FIG. 1 shows a crucible induction furnace, the crucible 2 of which, which is only half filled with material to be melted 1, is surrounded by two coils 3, 4. Respective capacitors 6, 7 are connected in series with each coil 3, 4, thus giving rise to two separate individual tuned circuits 8, 9. These are connected to a parallel tuned circuit converter 5. A capacitor 10 connected in parallel with the individual tuned circuits 8, 9 is used for power factor correction. The lower individual tuned circuit 8 surrounds a part of the crucible 2 which is filled with material to be melted 1, while the upper individual tuned circuit 9 surrounds an empty part of the crucible. The selected capacitances of the circutes 8, 9 are equal. At the filling level of the crucible shown in FIG. 1, the resonant frequency of the lower individual tuned circuit 8 is closer to the operating frequency of the tuned circuit converter 5 than the resonant frequency of the upper individual tuned circuit 9. From this it follows that the power output by the coils 3, 4 is concentrated on the part of the crucible 2 which is filled with material to be melted 1.
In addition to the favourable distribution of the power, the crucible induction furnace according to the invention brings about a higher power consumption by the furnace itself in comparison with the prior art, when the crucible 2 is not completely full. This state of affairs is illustrated in the diagram in FIG. 2.
The ratio of the total power actually consumed by the crucible induction furnace PGES to the rated power of the furnace PN is plotted on the ordinate, and the crucible filling level in percent is plotted on the abscissa. The curve 11 shows the power ratio PGES /PN as a function of the crucible filling level for a crucible induction furnace, the individual coils of which are connected in parallel in accordance with the prior art. According to this, the power consumption falls as soon as the crucible filling level falls below 100%.
Curve 12, in contrast, shows the corresponding power ratio in the case of a crucible induction furnace according to the invention.
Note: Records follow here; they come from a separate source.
One subsystem of Generated by homology with MetaCyc database (JunGeng/Microbiota-D3), a genome-scale metabolic model of Blautia hansenii DSM 20583: 3 reactions and 4 genes.

1. cob(I)alamin-dependent methionine synthase, EC 2.1.1.13
   5-METHYL-THF-GLU-N + L-homocysteine => L-methionine + H4PteGlun  (system)
   Genes: CGC63_RS14125 [WP_003022344.1]

2. aspartate kinase;aspartokinase, EC 2.7.2.4
   ATP + L-aspartate => ADP + L-aspartyl-4-phosphate  (system)
   Genes: CGC63_RS08975 [WP_003020921.1] or CGC63_RS08415 [WP_003021173.1]

3. aspartate semialdehyde dehydrogenase;aspartate-beta-semialdehyde dehydrogenase;aspartate-semialdehyde dehydrogenase, EC 1.2.1.11
   L-aspartate 4-semialdehyde + NADP+ + phosphate <=> L-aspartyl-4-phosphate + NADPH + H+  (system)
   Genes: asd [WP_003021048.1]

Genes: CGC63_RS14125, CGC63_RS08975, CGC63_RS08415, asd

Subsystem: L-methionine biosynthesis IV (archaea)
- 2-oxoglutarate + L-valine ⇌ 3-methyl-2-oxobutanoate + L-glutamate in the mitochondrion. valine transaminase, mitochondiral (EC 2.6.1.42), encoded by YALI0D01265g. PMID 9748245. Reaction included due to orthology and bidirectional BLAST with S. cerevisiae gene, added by getModelFromHomology
- 3-methyl-2-oxobutanoate + acetyl-CoA + H2O → CoA + H+ + 2-isopropylmalate in the mitochondrion. 2-isopropylmalate synthase (EC 2.3.3.13), encoded by YALI0B07447g. PMID 6090272. Reaction included due to bidirectional BLAST with S. cerevisiae gene, added by getModelFromHomology
- 2-oxoglutarate + acetyl-CoA + H2O → CoA + H+ + homocitrate in the mitochondrion. homocitrate synthase (EC 2.3.3.14), encoded by YALI0F31075g. Reaction included due to orthology and bidirectional BLAST with S. cerevisiae gene, added by getModelFromHomology
- homocitrate ⇌ but-1-ene-1,2,4-tricarboxylic acid + H2O in the mitochondrion. 2-methylcitrate dehydratase (EC 4.2.1.36), encoded by YALI0E02728g. PMID 5908136. Reaction included due to orthology and bidirectional BLAST with S. cerevisiae gene, added by getModelFromHomology
- but-1-ene-1,2,4-tricarboxylic acid + H2O ⇌ homoisocitrate in the mitochondrion. homoacontinate hydratase (EC 4.2.1.36), encoded by YALI0E02728g. PMID 2507177. Reaction included due to orthology and bidirectional BLAST with S. cerevisiae gene, added by getModelFromHomology
- homoisocitrate + NAD → 2-oxoadipic acid + CO2 + H+ + NADH in the mitochondrion. homoisocitrate dehydrogenase (EC 1.1.1.87), encoded by YALI0D10593g. PMID 10714900. Reaction included due to orthology and bidirectional BLAST with S. cerevisiae gene, added by getModelFromHomology
- 2-oxobutanoate + H+ + pyruvate → (S)-2-acetyl-2-hydroxybutanoate + CO2 in the mitochondrion. 2-aceto-2-hydroxybutanoate synthase (EC 2.2.1.6), encoded by YALI0C00253g or (YALI0C09636g and YALI0C00253g). PMID 8972574. Reaction included due to orthology and bidirectional BLAST with S. cerevisiae gene, added by getModelFromHomology, manual curated grRules
- (S)-2-acetyl-2-hydroxybutanoate + H+ + NADPH → (2R,3R)-2,3-dihydroxy-3-methylpentanoate + NADP(+) in the mitochondrion. ketol-acid reductoisomerase (2-aceto-2-hydroxybutanoate) (EC 1.1.1.86), encoded by YALI0D03135g. PMID 3027658. Reaction included due to orthology and bidirectional BLAST with S. cerevisiae gene, added by getModelFromHomology
- (2R,3R)-2,3-dihydroxy-3-methylpentanoate → (S)-3-methyl-2-oxopentanoate + H2O in the mitochondrion. dihydroxy-acid dehydratase (2,3-dihydroxy-3-methylpentanoate) (EC 4.2.1.9), encoded by YALI0C23408g. PMID 14576278. Reaction included due to orthology and bidirectional BLAST with S. cerevisiae gene, added by getModelFromHomology
- H+ + 2 pyruvate → 2-acetyllactic acid + CO2 in the mitochondrion. acetolactate synthase (EC 2.2.1.6), encoded by YALI0C00253g or (YALI0C09636g and YALI0C00253g). PMID 8972574. Reaction included due to orthology and bidirectional BLAST with S. cerevisiae gene, added by getModelFromHomology, manual curated grRules
- 2-acetyllactic acid + H+ + NADPH → (R)-2,3-dihydroxy-3-methylbutanoate + NADP(+) in the mitochondrion. acetohydroxy acid isomeroreductase (EC 1.1.1.86), encoded by YALI0D03135g. PMID 8972574. Reaction included due to orthology and bidirectional BLAST with S. cerevisiae gene, added by getModelFromHomology
- (R)-2,3-dihydroxy-3-methylbutanoate → 3-methyl-2-oxobutanoate + H2O in the mitochondrion. dihydroxy-acid dehydratase (2,3-dihydroxy-3-methylbutanoate) (EC 4.2.1.9), encoded by YALI0C23408g. PMID 14576278. Reaction included due to orthology and bidirectional BLAST with S. cerevisiae gene, added by getModelFromHomology
- (2R,3S)-3-isopropylmalate ⇌ 2-isopropylmaleic acid + H2O in the cytoplasm. 3-isopropylmalate dehydratase (EC 4.2.1.33), encoded by YALI0B01364g. PMID 3071717. Reaction included due to orthology and bidirectional BLAST with S. cerevisiae gene, added by getModelFromHomology
- 2-isopropylmaleic acid + H2O ⇌ 2-isopropylmalate in the cytoplasm. 2-isopropylmalate hydratase (EC 4.2.1.33), encoded by YALI0B01364g. PMID 3071717. Reaction included due to orthology and bidirectional BLAST with S. cerevisiae gene, added by getModelFromHomology
- (2R,3S)-3-isopropylmalate + NAD → (2S)-2-isopropyl-3-oxosuccinate + H+ + NADH in the cytoplasm. 3-isopropylmalate dehydrogenase (EC 1.1.1.85), encoded by YALI0C00407g. PMID 6297759. Identified by MENECO to produce biomass components
- (2S)-2-isopropyl-3-oxosuccinate + H+ → 4-methyl-2-oxopentanoate + CO2 in the cytoplasm. 2-oxo-4-methyl-3-carboxypentanoate decarboxylation (EC 2.6.1.42), encoded by YALI0F19910g. Reaction included due to orthology and bidirectional BLAST with S. cerevisiae gene, added by getModelFromHomology
- 2-oxoglutarate + L-leucine ⇌ 4-methyl-2-oxopentanoate + L-glutamate in the cytoplasm. leucine transaminase (EC 2.6.1.42), encoded by YALI0F19910g. PMID 9748245. Reaction included due to orthology and bidirectional BLAST with S. cerevisiae gene, added by getModelFromHomology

It can be seen that, up to a crucible filling level of significantly below 50%, the power ratio is virtually constant at PGES /PN 1. Only at a crucible filling level of less than 10% do the two curves 11, 12 approach one another again. The crucible induction furnace according to the invention thus also effects an increase in the power consumed by the furnace when the crucible 2 is not completely full, this power being transmitted to the material to be melted 1.
FIG. 3 shows a crucible induction furnace which is the same as the furnace of FIG. 1 except that an on-off switch has been added in circuit 9 in series with the coil 4. As indicated above, this allows coil 4 to be cut off completely from the power supply when desired. As would be readily appreciated by those of ordinary skill in the art, a switch such as the switch 11 could also be included in circuit 8. Alternatively, a switch such as the switch 11 could be included in both circuit 9 and circuit 9.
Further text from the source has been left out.